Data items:
◆ ◆ ◆ ◆

Organism: Danio rerio
Source: Alliance of Genome Resources curated wild-type expression
Aspect: zebrafish anatomy

Genes expressed here (8):
- kiss1ra (KISS1 receptor a): (Adult, immunohistochemistry) PMID:31471710
- inaa (internexin neuronal intermediate filament protein, alpha a): (Adult, immunohistochemistry) PMID:30387501
- gdnfa (glial cell derived neurotrophic factor a): (Adult, immunohistochemistry) PMID:18072082
- inab (internexin neuronal intermediate filament protein, alpha b): (Adult, immunohistochemistry) PMID:30387501
- pcdh19 (protocadherin 19): (Adult, RNA in situ) PMID:25612302
- abhd12 (abhydrolase domain containing 12, lysophospholipase): (Adult, RNA in situ) PMID:27890673
- maoa (monoamine oxidase a): (Adult, RNA in situ) PMID:16917825
- pink1 (PTEN induced kinase 1): (Adult, immunohistochemistry) PMID:20600915

Structure: stratum album centrale
Has hypothalamic inputs.
Identifier: ZFA:0001351
Synonyms: strata album centrales
Parent terms: is a anatomical entity; is a portion of tissue; part of tectal neuropile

◆ ◆ ◆ ◆

*AIM OF THE EXERCISE:* Pick from the records each line that contains the word "alpha" and show it.

*EXERCISE RESULT:*
- inaa (internexin neuronal intermediate filament protein, alpha a): (Adult, immunohistochemistry) PMID:30387501
- inab (internexin neuronal intermediate filament protein, alpha b): (Adult, immunohistochemistry) PMID:30387501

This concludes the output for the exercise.